# Taurine and hypotaurine metabolism - Kingella oralis
KEGG pathway koa00430
Organism: Kingella oralis (Prokaryotes > Bacteria > Betaproteobacteria > Kingella)
Only part of this genome's gene assignments is listed here.
Class: Metabolism > Metabolism of other amino acids

Reactions
  Acetyl-CoA <=> Acetyl phosphate. Acetyl-CoA + Orthophosphate <=> CoA + Acetyl phosphate (R00230, EC 2.3.1.8). Catalysed by phosphate acetyltransferase: pta (H3L93_01605).

Modules complete in this genome
  Phosphate acetyltransferase-acetate kinase pathway, acetyl-CoA => acetate (M00579)
- Glutathione transport via proton symport (rxn12539): H(+) (translocated) [extracellular region] + glutathione [extracellular region] <=> H(+) (translocated) [cytoplasm] + glutathione [cytoplasm]
- 2',3'-Cyclic GMP transport via proton symport (rxn12547): H(+) (translocated) [extracellular region] + 2',3'-cyclophospho-GMP [extracellular region] <=> H(+) (translocated) [cytoplasm] + 2',3'-cyclophospho-GMP [cytoplasm]
- butanesulfonate transport via proton symport (rxn12559): H(+) (translocated) [extracellular region] + butane-1-sulfonate [extracellular region] <=> H(+) (translocated) [cytoplasm] + butane-1-sulfonate [cytoplasm]
- Hypotaurine transport via proton symport (rxn12560): H(+) (translocated) [extracellular region] + hypotaurine [extracellular region] <=> H(+) (translocated) [cytoplasm] + hypotaurine [cytoplasm]
- 5-Aminopentanoate transport via proton symport (rxn12566): H(+) (translocated) [extracellular region] + 5-aminopentanoate [extracellular region] <=> H(+) (translocated) [cytoplasm] + 5-aminopentanoate [cytoplasm]
- 3-Sulfino-L-alanine transport via proton antiport (rxn12567): H(+) (translocated) [extracellular region] + 3-sulfino-L-alanine [cytoplasm] <=> H(+) (translocated) [cytoplasm] + 3-sulfino-L-alanine [extracellular region]
- N-Acetylmethionine transport via proton symport (rxn12570): H(+) (translocated) [extracellular region] + N-acetyl-L-methionine [extracellular region] <=> H(+) (translocated) [cytoplasm] + N-acetyl-L-methionine [cytoplasm]
- 6-Aminohexanoate transport via proton symport (rxn12573): H(+) (translocated) [extracellular region] + 6-aminohexanoate [extracellular region] <=> H(+) (translocated) [cytoplasm] + 6-aminohexanoate [cytoplasm]
- Lipoamide transport via proton symport (rxn12577): H(+) (translocated) [extracellular region] + (R)-lipoamide [extracellular region] <=> H(+) (translocated) [cytoplasm] + (R)-lipoamide [cytoplasm]
- Phosphotyrosine transport via proton symport (rxn12580): H(+) (translocated) [extracellular region] + 4-O-phospho-L-tyrosine [extracellular region] <=> H(+) (translocated) [cytoplasm] + 4-O-phospho-L-tyrosine [cytoplasm]
- D-Glucose 1-phosphate transport via proton symport (rxn12582): H(+) (translocated) [extracellular region] + alpha-D-glucose 1-phosphate [extracellular region] <=> H(+) (translocated) [cytoplasm] + alpha-D-glucose 1-phosphate [cytoplasm]
- 4-Aminobenzenesulfonate transport via proton symport (rxn12584): H(+) (translocated) [extracellular region] + 4-aminobenzenesulfonate [extracellular region] <=> H(+) (translocated) [cytoplasm] + 4-aminobenzenesulfonate [cytoplasm]
- (R,R)-Tartaric acid transport via proton symport (rxn12591): 2 H(+) (translocated) [extracellular region] + (2R,3R)-tartrate [extracellular region] <=> 2 H(+) (translocated) [cytoplasm] + (2R,3R)-tartrate [cytoplasm]
- Tween 20 transport via proton symport (rxn12595): H(+) (translocated) [extracellular region] + Tween 20 [extracellular region] <=> H(+) (translocated) [cytoplasm] + Tween 20 [cytoplasm]
A KEGG organism pathway
Organism: Clavibacter capsici (Prokaryotes > Bacteria > Actinomycetota > Clavibacter)

## Genes
* AES38_09685: 16S ribosomal RNA [K01977]
* AES38_12280: 16S ribosomal RNA [K01977]
* AES38_09680: 23S ribosomal RNA [K01980]
* AES38_12275: 23S ribosomal RNA [K01980]
* AES38_09675: 5S ribosomal RNA [K01985]
* AES38_12270: 5S ribosomal RNA [K01985]
* rpsA (AES38_08480): 30S ribosomal protein S1 [K02945]
* AES38_06530: 30S ribosomal protein S2 [K02967]
* AES38_12620: 30S ribosomal protein S3 [K02982]
* AES38_08745: 30S ribosomal protein S4 [K02986]
* AES38_12570: 30S ribosomal protein S5 [K02988]
* AES38_14460: 30S ribosomal protein S6 [K02990]
* AES38_12675: 30S ribosomal protein S7 [K02992]
* AES38_12585: 30S ribosomal protein S8 [K02994]
* AES38_12460: 30S ribosomal protein S9 [K02996]
* AES38_12655: 30S ribosomal protein S10 [K02946]
* AES38_12490: 30S ribosomal protein S11 [K02948]
* AES38_12680: 30S ribosomal protein S12 [K02950]
* AES38_12495: 30S ribosomal protein S13 [K02952]
* AES38_14315: 30S ribosomal protein S14 [K02954]
* AES38_09975: 30S ribosomal protein S15 [K02956]
* AES38_06450: 30S ribosomal protein S16 [K02959]
* AES38_12605: 30S ribosomal protein S17 [K02961]
* AES38_14450: 30S ribosomal protein S18 [K02963]
* AES38_12630: 30S ribosomal protein S19 [K02965]
* AES38_07385: 30S ribosomal protein S20 [K02968]
* AES38_13505: 50S ribosomal protein L1 [K02863]
* AES38_12635: 50S ribosomal protein L2 [K02886]
* AES38_12650: 50S ribosomal protein L3 [K02906]
* AES38_12645: 50S ribosomal protein L4 [K02926]
* AES38_12590: 50S ribosomal protein L5 [K02931]
* AES38_12580: 50S ribosomal protein L6 [K02933]
* AES38_14445: 50S ribosomal protein L9 [K02939]
* AES38_03855: 50S ribosomal protein L10 [K02864]
* AES38_13510: 50S ribosomal protein L11 [K02867]
* AES38_03860: 50S ribosomal protein L7 [K02935]
* AES38_12465: 50S ribosomal protein L13 [K02871]
* AES38_12600: 50S ribosomal protein L14 [K02874]
* AES38_12560: 50S ribosomal protein L15 [K02876]
* AES38_12615: 50S ribosomal protein L16 [K02878]
* AES38_12480: 50S ribosomal protein L17 [K02879]
* AES38_12575: 50S ribosomal protein L18 [K02881]
* rplS (AES38_06480): 50S ribosomal protein L19 [K02884]
* AES38_09780: 50S ribosomal protein L20 [K02887]
* AES38_07085: 50S ribosomal protein L21 [K02888]
* AES38_12625: 50S ribosomal protein L22 [K02890]
* AES38_12640: 50S ribosomal protein L23 [K02892]
* AES38_12595: 50S ribosomal protein L24 [K02895]
* AES38_11075: 50S ribosomal protein L25 [K02897]
* AES38_07090: 50S ribosomal protein L27 [K02899]
* AES38_14325: 50S ribosomal protein L28 [K02902]
* AES38_12610: 50S ribosomal protein L29 [K02904]
* AES38_12565: 50S ribosomal protein L30 [K02907]
* AES38_08300: 50S ribosomal protein L31 [K02909]
* AES38_06405: 50S ribosomal protein L32 [K02911]
* AES38_14320: 50S ribosomal protein L33 [K02913]
* AES38_14535: 50S ribosomal protein L34 [K02914]
* AES38_09785: 50S ribosomal protein L35 [K02916]
* AES38_00145: 50S ribosomal protein L36 [K02919]
* rpmJ (AES38_12500): 50S ribosomal protein L36 [K02919]

This pathway is Ribosome - Clavibacter capsici.
KEGG pathway ccap03010
Class: Genetic Information Processing > Translation
Butanoate metabolism in Caballeronia glebae
Subsystem of EMBL GEMs Caballeronia glebae, a genome-scale metabolic model of Caballeronia glebae. It holds 3 reactions and 4 genes.
The model file names no subsystems; reactions are grouped by the subsystem or pathway that their identifiers have in BiGG, VMH, KEGG or MetaCyc.

1. Acetoin dehydrogenase (ACTD), EC 1.1.1.303
   NAD+ + R Acetoin → H+ + NADH + Diacetyl  (cytosol)
   Genes: WP_086970348.1

2. Acetoin dehydrogenase (ACTDa)
   NADP+ + R Acetoin → H+ + NADPH + Diacetyl  (cytosol)
   Genes: WP_086970348.1

3. HCO3 equilibration reaction (HCO3E), EC 4.2.1.1
   CO2 + H2O ⇌ H+ + Bicarbonate  (cytosol)
   Genes: WP_086966074.1 or WP_086968650.1 or WP_086968911.1 or spontaneous
Organism: Fragaria vesca
Source: MapMan bin assignment (PLAZA 5.0)

Genes assigned to this bin (3):
- FvH4_1g14090
- FvH4_2g40260
- FvH4_3g41270

MapMan bin: Solute transport > channels > MCU calcium uniporter complex > channel component MCU
Identifier: 24.3.15.1
Parent terms: is a Solute transport > channels > MCU calcium uniporter complex
Organism: Actinidia chinensis
Source: MapMan bin assignment (PLAZA 5.0)

Genes assigned to this bin (1):
- Actinidia17058

MapMan bin: DNA damage response > interstrand crosslink (ICL) repair > dsDNA helicase (FANCJ)
Identifier: 14.8.2
Parent terms: is a DNA damage response > interstrand crosslink (ICL) repair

========================================

# Task to complete
Leave out every line above except those from the line with "- N-Acetylmethionine transport" up to and including the line with "- 6-Aminohexanoate transport", and copy those exactly.

# Exercise output
- N-Acetylmethionine transport via proton symport (rxn12570): H(+) (translocated) [extracellular region] + N-acetyl-L-methionine [extracellular region] <=> H(+) (translocated) [cytoplasm] + N-acetyl-L-methionine [cytoplasm]
- 6-Aminohexanoate transport via proton symport (rxn12573): H(+) (translocated) [extracellular region] + 6-aminohexanoate [extracellular region] <=> H(+) (translocated) [cytoplasm] + 6-aminohexanoate [cytoplasm]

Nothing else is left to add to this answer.